Executivo 9:28

Profissão, perigo: TCE manda outro ex-presidente da Câmara de Cabedelo devolver dinheiro supostamente desviado

Lúcio José chegou a ser preso durante a operação Xeque-Mate e é acusado pelo TCE de pagamentos sem comprovação de serviços

Lúcio José também foi denunciado na operação Xeque-Mate. Foto: Divulgação/Câmara de Vereadores

 

O cargo de presidente da Câmara de Vereadores de Cabedelo não parece ser o lugar mais seguro para os políticos. Pelo menos, não, para os que cometem irregularidades. Quinze dias depois de condenar Lucas Santino a devolver R$ 1 milhão aos cofres públicos, o Tribunal de Contas do Estado (TCE) decidiu condenar, também, Lúcio José do Nascimento (PRP) a devolver R$ 1,6 milhão. E o motivo, em ambos os casos, é o mesmo: gastos não licitados e cuja prestação dos serviços não foi comprovada.

A decisão foi proferida pela 2ª Câmara do Tribunal de Contas da Paraíba. Santino foi o delator do esquema de compra do mandato do ex-prefeito de Cabedelo, Luceninha. O caso foi o estopim para a operação Xeque-Mate, que levou para a cadeia as principais lideranças políticas da cidade, inclusive, o ex-prefeito Leto Viana e Lúcio José. Ambos respondem ao processo em liberdade atualmente.

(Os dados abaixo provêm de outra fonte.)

CDPMEK: 4-(cytidine 5'-diphospho)-2-C-methyl-D-erythritol kinase | 4-(cytidine 5'-diphospho)-2-C-methyl-D-erythritol + ATP -> 2-phospho-4-(cytidine 5'-diphospho)-2-C-methyl-D-erythritol + ADP + H+ | cytosol | 2.7.1.148 | BJFLDI_03021 | -
MECDPS: 2-C-methyl-D-erythritol 2,4-cyclodiphosphate synthase | 2-phospho-4-(cytidine 5'-diphospho)-2-C-methyl-D-erythritol -> 2-C-methyl-D-erythritol 2,4-cyclodiphosphate + CMP | cytosol | 4.6.1.12 | BJFLDI_00547 | -
MECDPDH2: 2C-methyl-D-erythritol 2,4 cyclodiphosphate dehydratase | 2-C-methyl-D-erythritol 2,4-cyclodiphosphate + Nicotinamide adenine dinucleotide - reduced -> 1-hydroxy-2-methyl-2-(E)-butenyl 4-diphosphate + H2O + Nicotinamide adenine dinucleotide | cytosol | - | BJFLDI_00725 | -
DMPPS: 1-hydroxy-2-methyl-2-(E)-butenyl 4-diphosphate reductase (dmpp) | 1-hydroxy-2-methyl-2-(E)-butenyl 4-diphosphate + H+ + Nicotinamide adenine dinucleotide - reduced -> Dimethylallyl diphosphate + H2O + Nicotinamide adenine dinucleotide | cytosol | 1.17.1.2 | BJFLDI_01149 or BJFLDI_04186 | -
DMATT: Dimethylallyltranstransferase | Dimethylallyl diphosphate + Isopentenyl diphosphate -> Geranyl diphosphate + Diphosphate | cytosol | 2.5.1.1 | BJFLDI_03563 | -
GRTT: Geranyltranstransferase | Geranyl diphosphate + Isopentenyl diphosphate -> Farnesyl diphosphate + Diphosphate | cytosol | 2.5.1.10 | BJFLDI_03563 | -
HEMEOS: Heme O synthase | Farnesyl diphosphate + H2O + Protoheme -> Heme O C49H56FeN4O5 + Diphosphate | cytosol | 2.5.1.- | BJFLDI_03611 | -
OCTDPS: Octaprenyl pyrophosphate synthase | Farnesyl diphosphate + 5 Isopentenyl diphosphate -> All-trans-Octaprenyl diphosphate + 5 Diphosphate | cytosol | 2.5.1.90 | BJFLDI_03788 | -
DHNAOT: 1,4-dihydroxy-2-naphthoate octaprenyltransferase | 1,4-Dihydroxy-2-naphthoate + All-trans-Octaprenyl diphosphate -> 2-Demethylmenaquinone 8 + CO2 + H+ + Diphosphate | cytosol | - | - | -
AMMQT8_2: S-adenosylmethione:2-demethylmenaquinone methyltransferase | 2-Demethylmenaquinone 8 + S-Adenosyl-L-methionine -> S-Adenosyl-L-homocysteine + H+ + Menaquinone 8 | cytosol | - | BJFLDI_03070 | -
ASPO4: L-aspartate oxidase | L-Aspartate + Menaquinone 8 -> H+ + Iminoaspartate + Menaquinol 8 | cytosol | - | BJFLDI_05390 | -
QULNS: Quinolinate synthase | Dihydroxyacetone phosphate + Iminoaspartate -> 2 H2O + Phosphate + Quinolinate | cytosol | 2.5.1.72 | BJFLDI_05527 | -
NNDPR: Nicotinate-nucleotide diphosphorylase (carboxylating) | 2 H+ + 5-Phospho-alpha-D-ribose 1-diphosphate + Quinolinate -> CO2 + Nicotinate D-ribonucleotide + Diphosphate | cytosol | 2.4.2.19 | BJFLDI_05526 | -
HBZOPT: Hydroxybenzoate octaprenyltransferase | 4-Hydroxybenzoate + All-trans-Octaprenyl diphosphate -> 3-Octaprenyl-4-hydroxybenzoate + Diphosphate | cytosol | 2.5.1.39 | BJFLDI_03591 | -
OPHBDC: Octaprenyl-hydroxybenzoate decarboxylase | 3-Octaprenyl-4-hydroxybenzoate + H+ -> 2-Octaprenylphenol + CO2 | cytosol | 4.1.1.98 | BJFLDI_02380 or BJFLDI_04483 or (BJFLDI_02380 and BJFLDI_04483) | -
OPHHX: 2-Octaprenylphenol hydroxylase | 2-Octaprenylphenol + 0.5 O2 -> 2-Octaprenyl-6-hydroxyphenol | cytosol | - | BJFLDI_03073 | -
OPHHXy: 2-Octaprenylphenol hydroxylase (NADPH) | 2-Octaprenylphenol + H+ + Nicotinamide adenine dinucleotide phosphate - reduced + O2 -> 2-Octaprenyl-6-hydroxyphenol + H2O + Nicotinamide adenine dinucleotide phosphate | cytosol | - | BJFLDI_03298 | -
AGORA2 Staphylococcus epidermidis NIHLM018: Vitamin A metabolism
Organism: Staphylococcus epidermidis NIHLM018
4 reactions and 6 genes.

- NAD+ + All-trans-Retinol <-> H+ + NADH + All-trans-Retinal in the cytosol. Retinol Dehydrogenase (All-Trans) (EC 1.1.1.1, 1.1.1.105), encoded by WP_001832329.1 or HMPREF9979_RS10160 or HMPREF9979_RS10740.
- All-trans-Retinol <-> 11-cis-retinol in the cytosol. Retinol Isomerase (11-Cis) (EC 5.2.1.7), encoded by tpiA [WP_001829574.1].
- Palmitoyl-CoA (n-C16:0CoA) + 11-cis-retinol <-> 11-Cis-Retinyl-Palmitate + CoA in the cytosol. Long-Chain-Alcohol O-Fatty-Acyltransferase (EC 2.3.1.75, 2.3.1.76, 2.3.1.135), encoded by pta [WP_001832032.1] or HMPREF9979_RS10240.
- Acyl coenzyme A + All-trans-Retinol <-> Retinyl Ester + CoA + H+ in the cytosol. Acyl-CoA:retinol O-acyltransferase, encoded by pta [WP_001832032.1] or HMPREF9979_RS10240.

Genes: pta, HMPREF9979_RS10240, WP_001832329.1, HMPREF9979_RS10160, HMPREF9979_RS10740, tpiA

O TCE entendeu que Lúcio José fez pagamentos, sem a devida comprovação de serviços de assessoria, feitos a servidores ocupantes de cargos comissionados da Casa Legislativa. A decisão resulta de julgamento, pela irregularidade, da prestação de contas do exercício de 2017 daquela Casa Legislativa, após análise do processo n° 05049/18, de relatoria do conselheiro em exercício Antônio Cláudio Silva Santos, e inclui multa de R$ 11,4 mil ao ex-gestor. Cabe recurso.

Em defesa tanto nos autos quanto por meio de advogado em participação remota na sessão, o ex dirigente alegou que os vereadores deveriam, um a um, apresentar provas ao Tribunal da prestação dos serviços, já que tais servidores eram lotados em seus respectivos gabinetes. Razão pela qual, no seu entendimento, não caberia à presidência da Casa o controle de frequência e do trabalho dos assessores, muitos deles atuando em sessões extraordinárias e itinerantes realizadas à noite, sempre nas terças e quintas das 19 às 23horas.

A argumentação foi rejeitada, prevalecendo, à unanimidade na sessão, a decisão do colegiado de que é do gestor a responsabilidade pela organização e controle das atividades dos servidores, efetivos e/ou comissionados. Bem como pela demonstração da contrapartida do serviço, em face da condição de ordenador de despesas. No caso, gastos no valor exato de R$ R$ 1.626.654,65, discriminados no âmbito da denominada operação “Xeque Mate”, realizada na Câmara de Cabedelo pelo MPE/GAECO.